For, this is a story not about a match at all, but about the spark. The match is a tool of potential energy first known as a friction light when it was discovered quite by accident. That serendipitous moment demonstrates that we are each only able to perceive that which we remain open to, and that the exploration of such remains fundamentally rooted in relationship. As people preoccupied with telling the story of nature through systems, we occupy the spaces, places, and perspectives that can harness the potential energy to turn a moment of friction into an ignition of change. Grace of our time together in these days at Skukuza, we demonstrate the power of belongingness, the spirit of Ubuntu that sees our membership and contributions to this community of ISSS manifest as our shared purpose.
 
There are several of you to whom I am deeply grateful and now bonded, and I could refer to such of those of you by name; yet, some things are best left to be nurtured without loud proclamation. You know who you are, for we have come to know one another, and are thereby responsible for one another in a sense of belongingness. The Zulu refers to this in greeting, ‘’sawubona’: I see you’.
 
It would be remiss to not take a moment and laud one particular person, and a whole family unit: Roelien, and the Goede family. Their collective dedication to this conference and this society for this term that culminated in this year’s conference was nothing short of remarkable. Each and every single detail of these days together was thoughtfully and laboriously nurtured by your hands and hearts. On behalf of us all, you truly embody the spirit of what it means set the tone and stoke the fire for a more comprehensive whole, and work doggedly in striving to achieve that which is more than the sum of what can be shared in conference proceedings. Dankie!
 
As we settle back into our respective worlds and schedules, I hope these words disrupt the ‘disquiet of return’: to inspire reflection so all that emerged from this experience may not slip off you; but become expansive to serve the emerging future.

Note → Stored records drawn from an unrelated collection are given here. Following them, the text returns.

lncRNA: HEIH (hepatocellular carcinoma up-regulated EZH2-associated long non-coding RNA)
Species: Homo sapiens
Database: OmniPath curated lncRNA targets

Targets, direction not stated (1):
- EZH2 (enhancer of zeste 2 polycomb repressive complex 2 subunit): LncRNADisease; PMID 21769904
Possible Homo sapiens genes, matched automatically to the figure's text: HMGB1, NLRP3, IL6

Caption: The signal pathway of SIRT1-mediated anti-inflammatory in stroke. The picture shows the signal pathway of SIRT1-mediated anti-inflammatory in stroke. SIRT1 can inhibit the production of proinflammatory factors through the deacetylation of HMGB1, NF-κB, and NLRP3 inflammasome, thus achieving an anti-neuroinflammatory effect. Through the deacetylation of HMGB1 and NF-κB, the synthesis of some proinflammatory cytokines such as TNF-α, IL-6, and IL-1β in the nucleus was inhibited. In addition, through the deacetylation of the NLRP3 inflammasome, the function of caspase-1 was restricted, and eventually, the pathway of conversion of pro-IL-1β and pro-IL-18 to IL-1β and IL-18 was blocked.
Paper: Natural Compounds for SIRT1-Mediated Oxidative Stress and Neuroinflammation in Stroke: A Potential Therapeutic Target in the Future. Chaoyou Fang, et al. Oxid Med Cell Longev. 2022;2022:1949718. PMC9467755, F2
Pathway figure: Natural Compounds for SIRT1-Mediated Oxidative Stress and Neuroinflammation in Stroke: A Potential Therapeutic Target in the Future
Potential applications:
This AOP supports screening and prioritization of redox-active chemicals, read-across for materials impacting the Keap1–Nrf2 axis, and risk mitigation in drug/formulation design by monitoring Nrf2–SLC7A11–GPX4 integrity and iron/lipid peroxidation loads. In DILI programs, composite KE2 metrics (BODIPY-C11↑ + GPX4↓ + LIP↑) can flag ferroptosis risk before overt injury, while Nrf2 activation or ferroptosis inhibitors serve as mechanistic countermeasures in exploratory studies.

References:
-
Cai et al., “A novel KEAP1 inhibitor, tiliroside, activates NRF2 to protect against acetaminophen-induced liver injury” (2025, PMC11868432)​
-
Cai et al., “USP25 regulates KEAP1-NRF2 anti-oxidation axis and its inactivation protects acetaminophen-induced liver injury in male mice” (2023, Nature Comm)​
-
Sato et al., “Sensor systems of KEAP1 uniquely detecting oxidative and electrophilic stresses in vivo” (2024, Science Direct)​
-
Zhou et al., “The Nrf2 Pathway in Liver Diseases” (2022, Front Cell Dev Biol)​
-
Bardallo et al., “Nrf2 and oxidative stress in liver ischemia/reperfusion injury” (2022, FEBS J)​
-
Yang et al., “ELANE enhances KEAP1 protein stability and reduces Nrf2 activity, promoting MAFLD” (2025, Cell Death Disease)​
-
Seedorf et al., “Selective disruption of NRF2-KEAP1 interaction leads to hepatoprotection” (2022, PMC9971056)​
-
“KEAP1 retention in phase-separated p62 bodies drives pathological NRF2 activation and liver injury when autophagy is impaired” (2025, PMC12238652)​
-
Zhou et al., “The role of Keap1-Nrf2 signaling pathway in the treatment of liver diseases” (2024, ScienceDirect)​
-
“CH7450924, a KEAP1-NRF2 interaction inhibitor, suppresses inflammatory cytokine expression in the kidney and liver” (2025, Nature Sci Rep)​
-
“Roles of the Keap1/Nrf2 pathway and mitophagy in liver diseases” (2025, PubMed 41116207)​
-
Mohs et al., “Nrf2 target gene expression supplementation after Keap1 knockout in stress response” (2021, referenced in Front Cell Dev Biol)​
-
Shin et al., “CDDO-Im prevents hepatic lipid accumulation via Nrf2 activation” (2009, referenced in Front Cell Dev Biol)​
-
Sano et al., “Nrf2 activation in fatty liver disease model” (2021, referenced in Front Cell Dev Biol)​
-
Yan et al., “Natural Nrf2 activators alleviate NAFLD by Keap1 regulation” (2018, referenced in Front Cell Dev Biol)​
-
Shen et al., “Natural Nrf2 activators in NAFLD prevention” (2019, referenced in Front Cell Dev Biol)​
-
Yang et al., “Ginkgolide B as Nrf2 activator protects liver” (2020, referenced in Front Cell Dev Biol)​
-
Cuadrado et al., “Nrf2 activation as oncology preventive mechanism” (2019, referenced in Front Cell Dev Biol)​
-
Villanueva et al., “Nrf2 role in viral hepatitis and NAFLD” (2019, referenced in Front Cell Dev Biol)​
-
Taguchi et al., “Nrf2 activation protects from aflatoxin B1 hepatotoxicity” (2016, referenced in Front Cell Dev Bio)
-
Takafumi Suzuki et al., "Molecular Mechanism of Cellular Oxidative Stress Sensing by Keap1"(2019, Cell reports)
Pathway: acetyl-CoA biosynthesis
Organism: Campylobacter curvus (strain 525.92)

Class: Metabolic intermediate biosynthesis

Sub-pathway: acetyl-CoA from acetate
Step 1 of 2: Acetate kinase, gene ackA (Ccur92_09160), UniProt A7GYC8, EC 2.7.2.1
  acetate + ATP = acetyl phosphate + ADP [RHEA:11352]
  Cofactors: Mg(2+), Mn(2+)
  Location: Cytoplasm
  Evidence for the pathway: by sequence model
1-deoxy-D-xylulose 5-phosphate biosynthesis in Brucella canis (strain ATCC 23365 / NCTC 10854 / RM-666)

Class: Metabolic intermediate biosynthesis

Sub-pathway: 1-deoxy-D-xylulose 5-phosphate from D-glyceraldehyde 3-phosphate and pyruvate
Step 1 of 1: 1-deoxy-D-xylulose-5-phosphate synthase, gene dxs (BCAN_A0440), UniProt A9M8W0, EC 2.2.1.7
  D-glyceraldehyde 3-phosphate + pyruvate + H(+) = 1-deoxy-D-xylulose 5-phosphate + CO2 [RHEA:12605]
  Cofactors: Mg(2+), thiamine diphosphate
  Evidence for the pathway: by sequence model
5-phospho-alpha-D-ribose 1-diphosphate biosynthesis in Bordetella parapertussis (strain 12822 / ATCC BAA-587 / NCTC 13253)

Class: Metabolic intermediate biosynthesis

Sub-pathway: 5-phospho-alpha-D-ribose 1-diphosphate from D-ribose 5-phosphate (route I)
Step 1 of 1: Ribose-phosphate pyrophosphokinase, gene prs (BPP0817), UniProt Q7W181, EC 2.7.6.1
  D-ribose 5-phosphate + ATP = 5-phospho-alpha-D-ribose 1-diphosphate + AMP + H(+) [RHEA:15609]
  Cofactors: Mg(2+)
  Location: Cytoplasm
  Evidence for the pathway: by sequence model
Chorismate biosynthesis in Streptococcus uberis (strain ATCC BAA-854 / 0140J)

Class: Metabolic intermediate biosynthesis

Sub-pathway: chorismate from D-erythrose 4-phosphate and phosphoenolpyruvate
Step 4 of 7: Shikimate dehydrogenase (NADP(+)), gene aroE (SUB1362), UniProt B9DV19, EC 1.1.1.25
  shikimate + NADP(+) = 3-dehydroshikimate + NADPH + H(+) [RHEA:17737]
  Evidence for the pathway: by sequence model
Step 6 of 7: 3-phosphoshikimate 1-carboxyvinyltransferase, gene aroA (SUB1192), UniProt B9DSK8, EC 2.5.1.19
  3-phosphoshikimate + phosphoenolpyruvate => 5-O-(1-carboxyvinyl)-3-phosphoshikimate + phosphate [RHEA:21256]
  Location: Cytoplasm
  Function: Catalyzes the transfer of the enolpyruvyl moiety of phosphoenolpyruvate (PEP) to the 5-hydroxyl of shikimate-3-phosphate (S3P) to produce enolpyruvyl shikimate-3-phosphate and inorganic phosphate.
  Evidence for the pathway: by sequence model
Step 7 of 7: Chorismate synthase, gene aroC (SUB0717), UniProt B9DU46, EC 4.2.3.5
  5-O-(1-carboxyvinyl)-3-phosphoshikimate = chorismate + phosphate [RHEA:21020]
  Cofactors: FMNH2
  Function: Catalyzes the anti-1,4-elimination of the C-3 phosphate and the C-6 proR hydrogen from 5-enolpyruvylshikimate-3-phosphate (EPSP) to yield chorismate, which is the branch point compound that serves as the starting substrate for the three terminal pathways of aromatic amino acid biosynthesis. This reaction introduces a second double bond into the aromatic ring system.
  Evidence for the pathway: by sequence model
Pathway: 1-deoxy-D-xylulose 5-phosphate biosynthesis
Organism: Brevibacillus brevis (strain 47 / JCM 6285 / NBRC 100599)

Class: Metabolic intermediate biosynthesis

Sub-pathway: 1-deoxy-D-xylulose 5-phosphate from D-glyceraldehyde 3-phosphate and pyruvate
Step 1 of 1: 1-deoxy-D-xylulose-5-phosphate synthase, gene dxs (BBR47_23420), UniProt C0ZC10, EC 2.2.1.7
  D-glyceraldehyde 3-phosphate + pyruvate + H(+) = 1-deoxy-D-xylulose 5-phosphate + CO2 [RHEA:12605]
  Cofactors: Mg(2+), thiamine diphosphate
  Function: Catalyzes the acyloin condensation reaction between C atoms 2 and 3 of pyruvate and glyceraldehyde 3-phosphate to yield 1-deoxy-D-xylulose-5-phosphate (DXP).
  Evidence for the pathway: by sequence model
Chorismate biosynthesis in Clostridium botulinum (strain Okra / Type B1)

Class: Metabolic intermediate biosynthesis

Sub-pathway: chorismate from D-erythrose 4-phosphate and phosphoenolpyruvate
Step 3 of 7: 3-dehydroquinate dehydratase, gene aroQ (CLD_2739), UniProt B1IMQ1, EC 4.2.1.10
  3-dehydroquinate = 3-dehydroshikimate + H2O [RHEA:21096]
  Evidence for the pathway: by sequence model
Step 5 of 7: Shikimate kinase, gene aroK (CLD_2738), UniProt B1IMQ2, EC 2.7.1.71
  shikimate + ATP = 3-phosphoshikimate + ADP + H(+) [RHEA:13121]
  Cofactors: Mg(2+)
  Location: Cytoplasm
  Evidence for the pathway: by sequence model
Organism: Ajellomyces dermatitidis (strain ER-3 / ATCC MYA-2586) (Blastomyces dermatitidis)

Sub-pathway: chorismate from D-erythrose 4-phosphate and phosphoenolpyruvate
Step 2 of 7: Pentafunctional AROM polypeptide, gene BDCG_01028, UniProt C5G8R4, EC 4.2.3.4, 2.5.1.19, 2.7.1.71, 4.2.1.10, 1.1.1.25
  7-phospho-2-dehydro-3-deoxy-D-arabino-heptonate = 3-dehydroquinate + phosphate [RHEA:21968]
  3-dehydroquinate = 3-dehydroshikimate + H2O [RHEA:21096]
  shikimate + NADP(+) = 3-dehydroshikimate + NADPH + H(+) [RHEA:17737]
  shikimate + ATP = 3-phosphoshikimate + ADP + H(+) [RHEA:13121]
  3-phosphoshikimate + phosphoenolpyruvate = 5-O-(1-carboxyvinyl)-3-phosphoshikimate + phosphate [RHEA:21256]
  Cofactors: Zn(2+)
  Location: Cytoplasm
  Evidence for the pathway: by sequence model
Step 3 of 7: Pentafunctional AROM polypeptide, gene BDCG_01028, UniProt C5G8R4, EC 4.2.3.4, 2.5.1.19, 2.7.1.71, 4.2.1.10, 1.1.1.25
  7-phospho-2-dehydro-3-deoxy-D-arabino-heptonate = 3-dehydroquinate + phosphate [RHEA:21968]
  3-dehydroquinate = 3-dehydroshikimate + H2O [RHEA:21096]
  shikimate + NADP(+) = 3-dehydroshikimate + NADPH + H(+) [RHEA:17737]
  shikimate + ATP = 3-phosphoshikimate + ADP + H(+) [RHEA:13121]
  3-phosphoshikimate + phosphoenolpyruvate = 5-O-(1-carboxyvinyl)-3-phosphoshikimate + phosphate [RHEA:21256]
  Cofactors: Zn(2+)
  Location: Cytoplasm
  Function: The AROM polypeptide catalyzes 5 consecutive enzymatic reactions in prechorismate polyaromatic amino acid biosynthesis.
  Evidence for the pathway: by sequence model
Step 4 of 7: Pentafunctional AROM polypeptide, gene BDCG_01028, UniProt C5G8R4, EC 4.2.3.4, 2.5.1.19, 2.7.1.71, 4.2.1.10, 1.1.1.25
  7-phospho-2-dehydro-3-deoxy-D-arabino-heptonate = 3-dehydroquinate + phosphate [RHEA:21968]
  3-dehydroquinate = 3-dehydroshikimate + H2O [RHEA:21096]
  shikimate + NADP(+) = 3-dehydroshikimate + NADPH + H(+) [RHEA:17737]
  shikimate + ATP = 3-phosphoshikimate + ADP + H(+) [RHEA:13121]
  3-phosphoshikimate + phosphoenolpyruvate = 5-O-(1-carboxyvinyl)-3-phosphoshikimate + phosphate [RHEA:21256]
  Cofactors: Zn(2+)
  Location: Cytoplasm
  Function: The AROM polypeptide catalyzes 5 consecutive enzymatic reactions in prechorismate polyaromatic amino acid biosynthesis.
  Evidence for the pathway: by sequence model
Step 5 of 7: Pentafunctional AROM polypeptide, gene BDCG_01028, UniProt C5G8R4, EC 4.2.3.4, 2.5.1.19, 2.7.1.71, 4.2.1.10, 1.1.1.25
  7-phospho-2-dehydro-3-deoxy-D-arabino-heptonate = 3-dehydroquinate + phosphate [RHEA:21968]
  3-dehydroquinate = 3-dehydroshikimate + H2O [RHEA:21096]
  shikimate + NADP(+) = 3-dehydroshikimate + NADPH + H(+) [RHEA:17737]
  shikimate + ATP = 3-phosphoshikimate + ADP + H(+) [RHEA:13121]
  3-phosphoshikimate + phosphoenolpyruvate = 5-O-(1-carboxyvinyl)-3-phosphoshikimate + phosphate [RHEA:21256]
  Cofactors: Zn(2+)
  Location: Cytoplasm
  Function: The AROM polypeptide catalyzes 5 consecutive enzymatic reactions in prechorismate polyaromatic amino acid biosynthesis.
  Evidence for the pathway: by sequence model
Step 6 of 7: Pentafunctional AROM polypeptide, gene BDCG_01028, UniProt C5G8R4, EC 4.2.3.4, 2.5.1.19, 2.7.1.71, 4.2.1.10, 1.1.1.25
  7-phospho-2-dehydro-3-deoxy-D-arabino-heptonate = 3-dehydroquinate + phosphate [RHEA:21968]
  3-dehydroquinate = 3-dehydroshikimate + H2O [RHEA:21096]
  shikimate + NADP(+) = 3-dehydroshikimate + NADPH + H(+) [RHEA:17737]
  shikimate + ATP = 3-phosphoshikimate + ADP + H(+) [RHEA:13121]
  3-phosphoshikimate + phosphoenolpyruvate = 5-O-(1-carboxyvinyl)-3-phosphoshikimate + phosphate [RHEA:21256]
  Cofactors: Zn(2+)
  Location: Cytoplasm
  Evidence for the pathway: by sequence model

Pathway: chorismate biosynthesis (metabolic intermediate biosynthesis) in Ajellomyces dermatitidis (strain ER-3 / ATCC MYA-2586) (Blastomyces dermatitidis).
Pathway: 1-deoxy-D-xylulose 5-phosphate biosynthesis
Organism: Glaesserella parasuis serovar 5 (strain SH0165) (Haemophilus parasuis)

Class: Metabolic intermediate biosynthesis

Sub-pathway: 1-deoxy-D-xylulose 5-phosphate from D-glyceraldehyde 3-phosphate and pyruvate
Step 1 of 1: 1-deoxy-D-xylulose-5-phosphate synthase, gene dxs (HAPS_0107), UniProt B8F3A4, EC 2.2.1.7
  D-glyceraldehyde 3-phosphate + pyruvate + H(+) = 1-deoxy-D-xylulose 5-phosphate + CO2 [RHEA:12605]
  Cofactors: Mg(2+), thiamine diphosphate
  Evidence for the pathway: by sequence model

We look forward: to the 70th anniversary of the International Society for the Systems Sciences, and a shift from unity amongst specialists to a unity by, with, and for all those for whom systems can be the friction light.
 
You are the spark; and in so, we are all the spark, indeed.
 
For the moment, our work of co-inquiry from this gathering is ever emerging and continues: please keep in touch! For those who were unable to join with us in person, I am likewise interested in coming to know you, so do reach out if what I have said sparks equally curiosity or suspicion (with thanks to another participant with whom I explored this powerful distinction- you know who you are!) stephany.peterrson@gmail.com.
 
Yours in collaboration,
Stephany
 
 
A poem on Ubuntu
by Gianni Di Marco (conference participant 2023)
 
Ubuntu
This is about our story
It’s a story about nothing
I mean, a story about no-things
Of course, at the beginning, they were things
We sat around the campfire with our bloody own selves
And of course, the fire turned into spikes of burning ice
The way became full of hurting things
We saw the pain, we felt the wounds, we were touched by the souls
Conscientiously, we healed the way of things that hurt
Spikes, stones, and wounded selves
The way became our way. A flow of no-things
Our harmonious breath of life lit the fire.
Fire! Magical protector of our bruises and weaknesses
The secret spirit of our interactions
Our story is a story of no-things
It’s a story of no me, no you, no we. It’s the story of the flow that invites all of us to light the fire,
gather, share, care and dance in the night of silence.